One subsystem of Path2Models BMID000000142563, a genome-scale metabolic model of Staphylococcus warneri (strain SG1): 9 reactions and 10 genes.
The model assigns no subsystems; reactions are grouped by the KEGG pathway of their KEGG reaction. Arrows are two-way because the pipeline did not curate directions.

1. ATP:(R)-glycerate 3-phosphotransferase, EC 2.7.1.31
   H(+) + 3-phospho-D-glycerate + ADP <-> D-glycerate + ATP  (intracellular)
   Genes: A284_02335 or A284_09600

2. UDPglucose:1,2-diacylglycerol 3-D-glucosyltransferase, EC 2.4.1.157
   H(+) + UDP + 3-D-Glucosyl-1,2-diacylglycerol <-> UDP-D-glucose(2-) + 1,2-diacyl-sn-glycerol  (intracellular)
   Genes: A284_08690

3. ATP:1,2-diacylglycerol 3-phosphotransferase, EC 2.7.1.107
   H(+) + a 1,2-diacylglycerol-3-phosphate + ADP <-> ATP + 1,2-diacyl-sn-glycerol  (intracellular)
   Genes: A284_05870

4. 1,2-diacyl-sn-glycerol 3-phosphate phosphohydrolase, EC 3.1.3.4, 3.1.3.81
   1,2-diacyl-sn-glycerol + phosphate <-> a 1,2-diacylglycerol-3-phosphate + H2O  (intracellular)
   Genes: A284_05870

5. acyl-CoA:1-acyl-sn-glycerol-3-phosphate 2-O-acyltransferase, EC 2.3.1.51
   a 1,2-diacylglycerol-3-phosphate + CoA <-> 1-acyl-sn-glycerol 3-phosphate + acyl-CoA  (intracellular)
   Genes: A284_05150

6. acyl-CoA:sn-glycerol-3-phosphate 1-O-acyltransferase, EC 2.3.1.15
   CoA + 1-acyl-sn-glycerol 3-phosphate <-> acyl-CoA + sn-glycerol 3-phosphate(2-)  (intracellular)
   Genes: A284_06865 or A284_07470

7. ATP:glycerol 3-phosphotransferase, EC 2.7.1.30
   H(+) + sn-glycerol 3-phosphate(2-) + ADP <-> ATP + alditol  (intracellular)
   Genes: A284_07120

8. sn-glycerol-3-phosphate phosphohydrolase, EC 3.1.3.21
   H2O + sn-glycerol 3-phosphate(2-) <-> alditol + phosphate  (intracellular)
   Genes: A284_07120

9. ATP:glycerone phosphotransferase, EC 2.7.1.29
   H(+) + ADP + glycerone phosphate <-> ATP + glycerone  (intracellular)
   Genes: A284_10075 or A284_10080

Subsystem: Glycerolipid metabolism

TASK GOAL >> Give back the records word for word. Start at the first line, end at the line containing "3. ATP:1,2-diacylglycerol 3-phosphotransferase, EC", and include both.

WRITTEN ANSWER >>
One subsystem of Path2Models BMID000000142563, a genome-scale metabolic model of Staphylococcus warneri (strain SG1): 9 reactions and 10 genes.
The model assigns no subsystems; reactions are grouped by the KEGG pathway of their KEGG reaction. Arrows are two-way because the pipeline did not curate directions.

1. ATP:(R)-glycerate 3-phosphotransferase, EC 2.7.1.31
   H(+) + 3-phospho-D-glycerate + ADP <-> D-glycerate + ATP  (intracellular)
   Genes: A284_02335 or A284_09600

2. UDPglucose:1,2-diacylglycerol 3-D-glucosyltransferase, EC 2.4.1.157
   H(+) + UDP + 3-D-Glucosyl-1,2-diacylglycerol <-> UDP-D-glucose(2-) + 1,2-diacyl-sn-glycerol  (intracellular)
   Genes: A284_08690

3. ATP:1,2-diacylglycerol 3-phosphotransferase, EC 2.7.1.107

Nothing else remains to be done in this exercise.